[WHAT IS BEING ASKED]:
Every line below between the line holding "- RBKS (ribokinase)" and the line holding "- DLX2 (distal-less homeobox 2)", inclusive, should be repeated exactly, and all other lines omitted.

[Saved data entries]
______________________________

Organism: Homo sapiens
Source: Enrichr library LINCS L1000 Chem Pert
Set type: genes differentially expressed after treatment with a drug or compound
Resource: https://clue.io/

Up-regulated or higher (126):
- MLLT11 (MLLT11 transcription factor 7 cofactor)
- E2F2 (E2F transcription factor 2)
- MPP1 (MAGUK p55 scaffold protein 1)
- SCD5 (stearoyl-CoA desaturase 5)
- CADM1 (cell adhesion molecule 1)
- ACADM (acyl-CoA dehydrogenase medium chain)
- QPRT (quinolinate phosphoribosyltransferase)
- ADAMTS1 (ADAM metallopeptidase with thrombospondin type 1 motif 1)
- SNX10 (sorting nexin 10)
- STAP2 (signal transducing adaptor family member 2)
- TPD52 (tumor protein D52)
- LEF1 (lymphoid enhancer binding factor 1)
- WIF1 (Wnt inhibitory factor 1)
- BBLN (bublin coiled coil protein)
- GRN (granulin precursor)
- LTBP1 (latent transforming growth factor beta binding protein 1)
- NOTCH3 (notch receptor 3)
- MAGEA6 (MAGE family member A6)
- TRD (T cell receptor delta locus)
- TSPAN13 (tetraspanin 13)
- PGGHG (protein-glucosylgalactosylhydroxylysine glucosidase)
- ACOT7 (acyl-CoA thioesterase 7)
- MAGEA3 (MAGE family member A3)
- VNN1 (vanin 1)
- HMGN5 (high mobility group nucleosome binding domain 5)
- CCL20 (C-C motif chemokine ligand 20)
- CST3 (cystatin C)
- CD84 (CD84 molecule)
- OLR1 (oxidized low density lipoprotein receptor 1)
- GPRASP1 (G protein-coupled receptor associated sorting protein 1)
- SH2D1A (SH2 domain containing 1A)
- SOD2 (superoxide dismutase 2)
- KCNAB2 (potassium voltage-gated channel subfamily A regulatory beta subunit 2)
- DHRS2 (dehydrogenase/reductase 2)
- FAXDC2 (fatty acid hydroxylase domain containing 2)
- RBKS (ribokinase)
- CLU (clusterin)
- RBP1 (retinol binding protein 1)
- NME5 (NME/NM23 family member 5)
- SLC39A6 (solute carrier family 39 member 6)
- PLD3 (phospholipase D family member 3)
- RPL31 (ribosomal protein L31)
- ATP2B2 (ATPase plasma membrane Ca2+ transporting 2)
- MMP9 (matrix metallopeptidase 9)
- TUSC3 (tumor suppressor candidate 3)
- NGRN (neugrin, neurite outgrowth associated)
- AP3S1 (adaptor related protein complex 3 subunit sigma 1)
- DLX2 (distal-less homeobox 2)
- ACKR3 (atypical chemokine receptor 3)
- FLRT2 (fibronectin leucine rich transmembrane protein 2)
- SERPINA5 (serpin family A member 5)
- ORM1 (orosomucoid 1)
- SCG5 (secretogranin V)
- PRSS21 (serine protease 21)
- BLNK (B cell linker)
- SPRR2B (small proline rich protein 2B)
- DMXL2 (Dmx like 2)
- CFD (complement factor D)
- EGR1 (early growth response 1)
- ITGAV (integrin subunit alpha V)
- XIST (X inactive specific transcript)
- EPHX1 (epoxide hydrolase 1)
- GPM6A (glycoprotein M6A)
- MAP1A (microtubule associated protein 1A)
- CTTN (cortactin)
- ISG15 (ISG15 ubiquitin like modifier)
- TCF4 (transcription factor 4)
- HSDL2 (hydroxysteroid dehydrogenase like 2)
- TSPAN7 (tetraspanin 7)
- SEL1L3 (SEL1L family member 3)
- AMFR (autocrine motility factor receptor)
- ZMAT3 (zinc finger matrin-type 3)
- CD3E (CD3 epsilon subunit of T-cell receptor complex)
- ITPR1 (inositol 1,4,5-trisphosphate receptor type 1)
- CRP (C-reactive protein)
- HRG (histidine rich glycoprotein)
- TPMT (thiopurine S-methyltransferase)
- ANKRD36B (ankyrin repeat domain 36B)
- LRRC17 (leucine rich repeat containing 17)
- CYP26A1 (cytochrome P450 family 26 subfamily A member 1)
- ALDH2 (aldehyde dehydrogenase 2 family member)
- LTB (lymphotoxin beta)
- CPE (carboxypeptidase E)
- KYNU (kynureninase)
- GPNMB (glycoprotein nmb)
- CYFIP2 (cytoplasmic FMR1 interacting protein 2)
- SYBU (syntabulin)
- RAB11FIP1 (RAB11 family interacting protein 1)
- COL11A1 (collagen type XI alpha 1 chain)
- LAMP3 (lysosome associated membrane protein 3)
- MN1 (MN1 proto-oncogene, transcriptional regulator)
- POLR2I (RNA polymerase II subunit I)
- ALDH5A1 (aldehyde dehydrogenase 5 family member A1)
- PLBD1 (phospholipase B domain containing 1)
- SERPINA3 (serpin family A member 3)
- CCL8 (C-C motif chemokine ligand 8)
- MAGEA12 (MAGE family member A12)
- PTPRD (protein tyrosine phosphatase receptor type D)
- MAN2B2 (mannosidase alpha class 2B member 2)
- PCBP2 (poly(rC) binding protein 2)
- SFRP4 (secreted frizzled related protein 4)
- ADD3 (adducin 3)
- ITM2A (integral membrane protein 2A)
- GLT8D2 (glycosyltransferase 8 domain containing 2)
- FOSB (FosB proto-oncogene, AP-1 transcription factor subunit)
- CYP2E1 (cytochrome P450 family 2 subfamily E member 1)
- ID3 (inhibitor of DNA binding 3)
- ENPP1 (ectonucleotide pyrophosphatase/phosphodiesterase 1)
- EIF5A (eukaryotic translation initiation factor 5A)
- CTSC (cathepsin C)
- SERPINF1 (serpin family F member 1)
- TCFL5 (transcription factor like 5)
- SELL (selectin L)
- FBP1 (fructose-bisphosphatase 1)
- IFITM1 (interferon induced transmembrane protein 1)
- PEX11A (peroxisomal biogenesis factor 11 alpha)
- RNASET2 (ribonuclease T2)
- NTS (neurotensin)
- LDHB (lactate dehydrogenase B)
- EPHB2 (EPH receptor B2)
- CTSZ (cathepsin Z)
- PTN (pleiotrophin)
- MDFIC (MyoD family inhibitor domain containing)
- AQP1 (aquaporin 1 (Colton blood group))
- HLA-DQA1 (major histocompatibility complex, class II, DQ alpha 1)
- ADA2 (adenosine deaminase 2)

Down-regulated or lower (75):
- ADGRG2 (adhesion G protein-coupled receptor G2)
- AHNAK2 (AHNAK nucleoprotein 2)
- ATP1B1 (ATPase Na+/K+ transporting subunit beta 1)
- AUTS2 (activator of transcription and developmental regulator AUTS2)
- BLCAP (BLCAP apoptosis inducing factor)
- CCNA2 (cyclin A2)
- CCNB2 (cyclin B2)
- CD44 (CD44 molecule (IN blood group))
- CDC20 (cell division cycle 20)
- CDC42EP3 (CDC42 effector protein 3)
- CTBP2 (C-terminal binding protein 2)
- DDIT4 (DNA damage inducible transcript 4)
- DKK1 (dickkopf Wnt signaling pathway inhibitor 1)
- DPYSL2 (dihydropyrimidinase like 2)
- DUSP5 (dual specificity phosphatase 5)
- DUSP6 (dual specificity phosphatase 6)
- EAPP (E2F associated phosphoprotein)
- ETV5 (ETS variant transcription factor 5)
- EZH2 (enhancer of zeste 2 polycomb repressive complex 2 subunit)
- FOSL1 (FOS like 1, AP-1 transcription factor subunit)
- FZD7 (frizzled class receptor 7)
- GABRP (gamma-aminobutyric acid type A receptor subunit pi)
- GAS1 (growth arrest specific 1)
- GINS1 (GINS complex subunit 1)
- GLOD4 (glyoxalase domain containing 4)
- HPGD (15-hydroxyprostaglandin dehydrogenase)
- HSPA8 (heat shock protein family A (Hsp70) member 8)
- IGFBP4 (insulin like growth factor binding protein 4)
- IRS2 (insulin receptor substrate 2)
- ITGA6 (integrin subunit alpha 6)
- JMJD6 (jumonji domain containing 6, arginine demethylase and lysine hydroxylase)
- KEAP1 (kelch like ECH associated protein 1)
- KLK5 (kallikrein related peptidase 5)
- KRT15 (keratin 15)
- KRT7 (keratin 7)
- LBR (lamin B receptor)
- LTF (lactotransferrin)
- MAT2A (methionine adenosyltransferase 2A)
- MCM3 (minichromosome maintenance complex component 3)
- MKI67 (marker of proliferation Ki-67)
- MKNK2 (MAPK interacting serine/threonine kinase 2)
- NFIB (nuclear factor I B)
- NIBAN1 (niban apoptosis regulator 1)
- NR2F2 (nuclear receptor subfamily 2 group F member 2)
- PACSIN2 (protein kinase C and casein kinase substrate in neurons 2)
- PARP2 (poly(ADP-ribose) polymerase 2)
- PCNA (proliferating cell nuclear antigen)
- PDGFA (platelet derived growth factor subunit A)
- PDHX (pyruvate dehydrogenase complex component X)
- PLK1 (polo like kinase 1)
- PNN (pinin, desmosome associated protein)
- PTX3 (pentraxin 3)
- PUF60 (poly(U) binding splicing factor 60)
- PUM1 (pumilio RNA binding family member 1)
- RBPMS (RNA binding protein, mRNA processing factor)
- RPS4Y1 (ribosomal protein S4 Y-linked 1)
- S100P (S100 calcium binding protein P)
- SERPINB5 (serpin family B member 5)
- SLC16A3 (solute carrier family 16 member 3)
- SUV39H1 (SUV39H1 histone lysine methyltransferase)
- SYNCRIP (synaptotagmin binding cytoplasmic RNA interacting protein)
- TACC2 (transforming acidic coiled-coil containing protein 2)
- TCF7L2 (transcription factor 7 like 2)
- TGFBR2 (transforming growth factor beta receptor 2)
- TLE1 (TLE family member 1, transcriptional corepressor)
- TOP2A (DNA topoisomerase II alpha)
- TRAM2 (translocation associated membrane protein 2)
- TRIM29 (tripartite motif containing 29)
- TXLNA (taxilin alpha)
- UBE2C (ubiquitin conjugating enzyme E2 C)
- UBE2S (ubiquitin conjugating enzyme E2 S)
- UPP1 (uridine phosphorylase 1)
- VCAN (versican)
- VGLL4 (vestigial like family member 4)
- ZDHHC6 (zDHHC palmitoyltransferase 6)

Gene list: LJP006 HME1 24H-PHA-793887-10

______________________________

[SOLUTION BELOW]:
- RBKS (ribokinase)
- CLU (clusterin)
- RBP1 (retinol binding protein 1)
- NME5 (NME/NM23 family member 5)
- SLC39A6 (solute carrier family 39 member 6)
- PLD3 (phospholipase D family member 3)
- RPL31 (ribosomal protein L31)
- ATP2B2 (ATPase plasma membrane Ca2+ transporting 2)
- MMP9 (matrix metallopeptidase 9)
- TUSC3 (tumor suppressor candidate 3)
- NGRN (neugrin, neurite outgrowth associated)
- AP3S1 (adaptor related protein complex 3 subunit sigma 1)
- DLX2 (distal-less homeobox 2)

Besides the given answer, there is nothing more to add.